Money Matters

How to Get the Most for Your Dollar in Euro Land

We’ve traveled to Europe for over 15 years, starting when a biscotto cost 80 lire (4 cents!) up until today, when it costs €1.50 ($1.60). Here are some useful money-related tips, based on lessons learned:

  1. At least 2 days before leaving on your trip, notify your debit and credit card issuing banks that you will be traveling and tell them where you will be going and for how long. Doing so will help ensure that you don’t find yourself someplace that your bank doesn’t expect you to be, significantly reducing the chance that your card will be blocked.

  2. Load up your checking/savings account and use your debit card as your primary source of cash. If possible, upgrade to a chip-based card, as they are prevalent in Europe. This will provide an audit trail and proof of virtually all of your spending.

  3. After clearing customs at your travel destination, use major bank ATMs to withdraw cash in the local currency. NEVER exchange money at a kiosk, booth, or exchange counter staffed by humans, as ATM exchange rates are usually much more favorable. A good rule of thumb is for each traveler in your party to do this, ensuring that you have cash, options and flexibility.

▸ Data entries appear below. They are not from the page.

* Acetyl-CoA <=> Malonyl-CoA. ATP + Acetyl-CoA + HCO3- <=> ADP + Orthophosphate + Malonyl-CoA (R00742, EC 6.4.1.2). Catalysed by acetyl-CoA carboxylase, biotin carboxylase subunit: accC (AADW23_15680); acetyl-CoA carboxylase carboxyl transferase subunit alpha: AADW23_05045; acetyl-CoA carboxylase carboxyl transferase subunit beta: accD (AADW23_03210); acetyl-CoA carboxylase biotin carboxyl carrier protein: accB (AADW23_15675).
* Acetaldehyde <=> Acetate. Acetaldehyde + NAD+ + H2O <=> Acetate + NADH + H+ (R00710, EC 1.2.1.3). Catalysed by aldehyde dehydrogenase (NAD+): AADW23_02510, AADW23_06500, AADW23_06555.
* Acetate <=> Acetyl-CoA. ATP + Acetate + CoA <=> AMP + Diphosphate + Acetyl-CoA (R00235, EC 6.2.1.1). Catalysed by acetyl-CoA synthetase: acs (AADW23_07315), AADW23_17380.
* Propanoyl-CoA + Acetyl-CoA <=> 2-Methylacetoacetyl-CoA. Propanoyl-CoA + Acetyl-CoA <=> CoA + 2-Methylacetoacetyl-CoA (R00927, EC 2.3.1.16). Catalysed by acetyl-CoA acyltransferase: AADW23_16380, AADW23_16430.
* cis-beta-D-Glucosyl-2-hydroxycinnamate <=> cis-2-Hydroxycinnamate. cis-beta-D-Glucosyl-2-hydroxycinnamate + H2O <=> cis-2-Hydroxycinnamate + D-Glucose (R04998, EC 3.2.1.21). Catalysed by beta-glucosidase: AADW23_15080.
* Acetaldehyde <=> Acetate. Acetaldehyde + NADP+ + H2O <=> Acetate + NADPH + H+ (R00711, EC 1.2.1.-). Catalysed by aldehyde dehydrogenase: adh (AADW23_17260).
* Malonyl-CoA <=> Dodecanoyl-[acyl-carrier protein]. Malonyl-CoA + Acetyl-CoA <=> Dodecanoyl-[acyl-carrier protein] (R11671). Catalysed by 3-oxoacyl-[acyl-carrier protein] reductase: AADW23_06495, AADW23_09215, fabG (AADW23_11030), AADW23_18285; enoyl-[acyl-carrier protein] reductase I: AADW23_11175, fabI (AADW23_14060); [acyl-carrier-protein] S-malonyltransferase: fabD.
* 4-Hydroxybenzoyl-CoA <=> 4-Hydroxybenzoate. 4-Hydroxybenzoyl-CoA + H2O <=> 4-Hydroxybenzoate + CoA (R01301, EC 3.1.2.23). Catalysed by 4-hydroxybenzoyl-CoA thioesterase: AADW23_06810.
* L-Aspartate <=> Oxaloacetate. L-Aspartate + 2-Oxoglutarate <=> Oxaloacetate + L-Glutamate (R00355, EC 2.6.1.1). Catalysed by aspartate aminotransferase: AADW23_15425.
* Oxaloacetate <=> Phosphoenolpyruvate. ATP + Oxaloacetate <=> ADP + Phosphoenolpyruvate + CO2 (R00341, EC 4.1.1.49). Catalysed by phosphoenolpyruvate carboxykinase (ATP): AADW23_05335.
* Pyruvate <=> Phosphoenolpyruvate. ATP + Pyruvate <=> ADP + Phosphoenolpyruvate (R00200, EC 2.7.1.40). Catalysed by pyruvate kinase: pyk (AADW23_04925).
* Pyruvate <=> Acetyl-CoA. Pyruvate + CoA + NAD+ <=> Acetyl-CoA + CO2 + NADH + H+ (R00209, EC 1.2.1.104). Catalysed by pyruvate dehydrogenase E1 component subunit alpha: pdhA (AADW23_11335); pyruvate dehydrogenase E1 component subunit beta: AADW23_11330; pyruvate dehydrogenase E1 component: aceE (AADW23_13060); dihydrolipoyl dehydrogenase: lpdA; pyruvate dehydrogenase E2 component (dihydrolipoyllysine-residue acetyltransferase): AADW23_11320, aceF (AADW23_13065).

  4. Reduce transaction fees by reducing the number of transactions you make: Withdraw the maximum amount that you feel comfortable having on hand.

  5. Check with your credit card issuer(s) to determine what surcharges they put on international card use. Many cards today, especially airline and hotel-branded cards, will have no or lower international surcharges.

  6. When eating in restaurants, check to see if there is a cover charge. If so, this is basically a tip and reduces the need to add 15-20% to the bill. For example, if your meal for two comes to €40.00 and there is a €4.00 cover charge on top of that, that’s a 10% tip. If you feel the need to tip more, just remember that the first 10% is included. For example, adding €2.00 makes for a total tip of €6.00, or 15, or €4.00 more takes the tip to 20%.

  7. Remember that there are €1 and €2 coins, not paper currency. Check your coins carefully before using or casually tossing on the bed or dresser! (We learned this the hard way, I’m afraid.)

  8. Do not assume that hotel rates you find on TripAdvisor or similar sites are cast in stone. Before reserving, call or email the hotel directly. Odds are, you can negotiate a better rate, especially if you book directly with them.